#### TASK DATA

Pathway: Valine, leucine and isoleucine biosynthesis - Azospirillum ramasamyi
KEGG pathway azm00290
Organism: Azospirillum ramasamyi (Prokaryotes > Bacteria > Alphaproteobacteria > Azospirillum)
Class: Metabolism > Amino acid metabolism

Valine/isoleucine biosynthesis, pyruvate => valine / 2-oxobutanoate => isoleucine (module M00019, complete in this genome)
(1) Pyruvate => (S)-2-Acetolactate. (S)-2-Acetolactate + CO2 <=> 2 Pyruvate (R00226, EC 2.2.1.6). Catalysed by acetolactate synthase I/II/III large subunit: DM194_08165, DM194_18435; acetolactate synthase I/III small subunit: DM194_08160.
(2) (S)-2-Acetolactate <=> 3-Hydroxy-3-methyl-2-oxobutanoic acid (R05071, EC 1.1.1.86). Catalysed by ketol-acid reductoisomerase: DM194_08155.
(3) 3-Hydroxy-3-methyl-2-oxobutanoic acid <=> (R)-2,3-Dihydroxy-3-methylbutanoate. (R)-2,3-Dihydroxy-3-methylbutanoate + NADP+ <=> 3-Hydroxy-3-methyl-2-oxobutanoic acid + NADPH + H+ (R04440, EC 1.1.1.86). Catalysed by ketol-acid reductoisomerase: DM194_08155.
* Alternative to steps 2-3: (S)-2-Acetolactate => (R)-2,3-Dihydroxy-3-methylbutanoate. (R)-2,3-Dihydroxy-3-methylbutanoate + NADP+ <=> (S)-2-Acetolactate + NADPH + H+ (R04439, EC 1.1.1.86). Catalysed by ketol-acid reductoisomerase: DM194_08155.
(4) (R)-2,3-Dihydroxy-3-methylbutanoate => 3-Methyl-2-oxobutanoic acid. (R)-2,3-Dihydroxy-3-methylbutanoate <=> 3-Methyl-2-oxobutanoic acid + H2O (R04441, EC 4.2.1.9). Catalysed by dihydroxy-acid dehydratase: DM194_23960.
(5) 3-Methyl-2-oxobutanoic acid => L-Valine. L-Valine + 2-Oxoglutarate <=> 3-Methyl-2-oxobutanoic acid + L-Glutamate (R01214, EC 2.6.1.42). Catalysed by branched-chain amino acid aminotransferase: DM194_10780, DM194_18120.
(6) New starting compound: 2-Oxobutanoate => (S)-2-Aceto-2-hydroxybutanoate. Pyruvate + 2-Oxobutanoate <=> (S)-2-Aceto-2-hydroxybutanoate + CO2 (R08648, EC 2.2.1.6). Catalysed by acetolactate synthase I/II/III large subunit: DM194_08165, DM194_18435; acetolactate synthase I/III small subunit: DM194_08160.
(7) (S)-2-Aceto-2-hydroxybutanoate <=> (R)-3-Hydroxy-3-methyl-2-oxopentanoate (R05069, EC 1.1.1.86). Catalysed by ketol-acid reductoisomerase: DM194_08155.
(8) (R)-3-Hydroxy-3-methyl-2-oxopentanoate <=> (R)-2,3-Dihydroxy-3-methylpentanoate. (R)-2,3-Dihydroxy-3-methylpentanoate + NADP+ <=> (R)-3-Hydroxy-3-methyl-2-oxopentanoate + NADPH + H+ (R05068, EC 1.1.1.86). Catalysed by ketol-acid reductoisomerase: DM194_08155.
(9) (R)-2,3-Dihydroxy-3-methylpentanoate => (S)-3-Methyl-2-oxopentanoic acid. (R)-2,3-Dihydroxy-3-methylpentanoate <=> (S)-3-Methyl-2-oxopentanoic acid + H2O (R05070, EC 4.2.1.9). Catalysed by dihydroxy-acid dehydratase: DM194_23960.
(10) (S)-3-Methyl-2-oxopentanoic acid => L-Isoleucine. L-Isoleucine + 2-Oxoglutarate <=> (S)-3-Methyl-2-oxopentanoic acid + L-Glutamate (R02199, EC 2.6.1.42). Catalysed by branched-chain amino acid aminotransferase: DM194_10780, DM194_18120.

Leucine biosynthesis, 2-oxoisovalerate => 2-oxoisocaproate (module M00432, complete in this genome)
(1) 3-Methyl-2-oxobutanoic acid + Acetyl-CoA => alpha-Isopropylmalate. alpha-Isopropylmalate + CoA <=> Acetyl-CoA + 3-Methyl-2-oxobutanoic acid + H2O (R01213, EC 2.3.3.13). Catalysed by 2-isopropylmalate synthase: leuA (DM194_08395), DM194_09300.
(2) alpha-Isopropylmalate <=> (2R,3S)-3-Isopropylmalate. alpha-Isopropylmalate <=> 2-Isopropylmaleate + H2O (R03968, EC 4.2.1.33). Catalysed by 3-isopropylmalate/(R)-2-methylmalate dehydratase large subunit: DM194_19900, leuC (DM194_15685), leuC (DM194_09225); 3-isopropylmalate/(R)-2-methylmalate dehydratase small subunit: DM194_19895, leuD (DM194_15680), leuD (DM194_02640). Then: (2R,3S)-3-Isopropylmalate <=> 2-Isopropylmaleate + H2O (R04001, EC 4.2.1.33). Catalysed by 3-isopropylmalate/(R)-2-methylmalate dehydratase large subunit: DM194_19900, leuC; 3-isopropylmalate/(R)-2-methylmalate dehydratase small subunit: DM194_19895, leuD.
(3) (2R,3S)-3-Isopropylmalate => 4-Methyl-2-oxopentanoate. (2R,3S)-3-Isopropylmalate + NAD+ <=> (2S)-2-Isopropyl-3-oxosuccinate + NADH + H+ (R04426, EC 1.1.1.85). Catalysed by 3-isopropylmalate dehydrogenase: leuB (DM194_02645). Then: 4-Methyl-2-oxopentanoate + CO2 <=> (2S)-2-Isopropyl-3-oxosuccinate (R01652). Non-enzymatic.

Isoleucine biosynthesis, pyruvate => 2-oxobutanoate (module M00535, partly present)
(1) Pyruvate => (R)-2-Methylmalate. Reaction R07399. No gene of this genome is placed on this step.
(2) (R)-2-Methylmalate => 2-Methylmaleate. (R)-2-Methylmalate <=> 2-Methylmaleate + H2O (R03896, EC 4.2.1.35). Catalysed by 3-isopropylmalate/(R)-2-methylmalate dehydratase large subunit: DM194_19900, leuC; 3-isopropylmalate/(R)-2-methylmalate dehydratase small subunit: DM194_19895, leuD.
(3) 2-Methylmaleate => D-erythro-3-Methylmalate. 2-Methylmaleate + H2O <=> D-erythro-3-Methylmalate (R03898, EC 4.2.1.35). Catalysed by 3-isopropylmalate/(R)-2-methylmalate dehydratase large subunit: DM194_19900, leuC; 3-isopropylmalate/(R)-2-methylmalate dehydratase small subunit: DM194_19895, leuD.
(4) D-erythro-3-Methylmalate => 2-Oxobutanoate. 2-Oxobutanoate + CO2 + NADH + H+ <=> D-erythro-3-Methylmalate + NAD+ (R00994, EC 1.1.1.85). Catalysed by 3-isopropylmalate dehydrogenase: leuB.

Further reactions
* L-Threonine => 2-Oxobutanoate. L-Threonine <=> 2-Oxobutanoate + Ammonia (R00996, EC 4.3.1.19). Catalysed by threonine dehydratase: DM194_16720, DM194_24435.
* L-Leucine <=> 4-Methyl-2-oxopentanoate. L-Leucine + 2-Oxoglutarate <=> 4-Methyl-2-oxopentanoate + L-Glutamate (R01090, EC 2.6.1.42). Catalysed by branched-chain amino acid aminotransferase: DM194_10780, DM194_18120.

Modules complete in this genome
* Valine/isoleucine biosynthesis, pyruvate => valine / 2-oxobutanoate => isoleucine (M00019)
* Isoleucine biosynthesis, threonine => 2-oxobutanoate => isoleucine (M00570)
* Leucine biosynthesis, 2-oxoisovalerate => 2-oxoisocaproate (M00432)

########

WHAT IS BEING ASKED
Although the records may continue, retype only the lines from the first one through the one containing "Class: Metabolism > Amino acid metabolism", exactly as they appear.

RESPONSE
Pathway: Valine, leucine and isoleucine biosynthesis - Azospirillum ramasamyi
KEGG pathway azm00290
Organism: Azospirillum ramasamyi (Prokaryotes > Bacteria > Alphaproteobacteria > Azospirillum)
Class: Metabolism > Amino acid metabolism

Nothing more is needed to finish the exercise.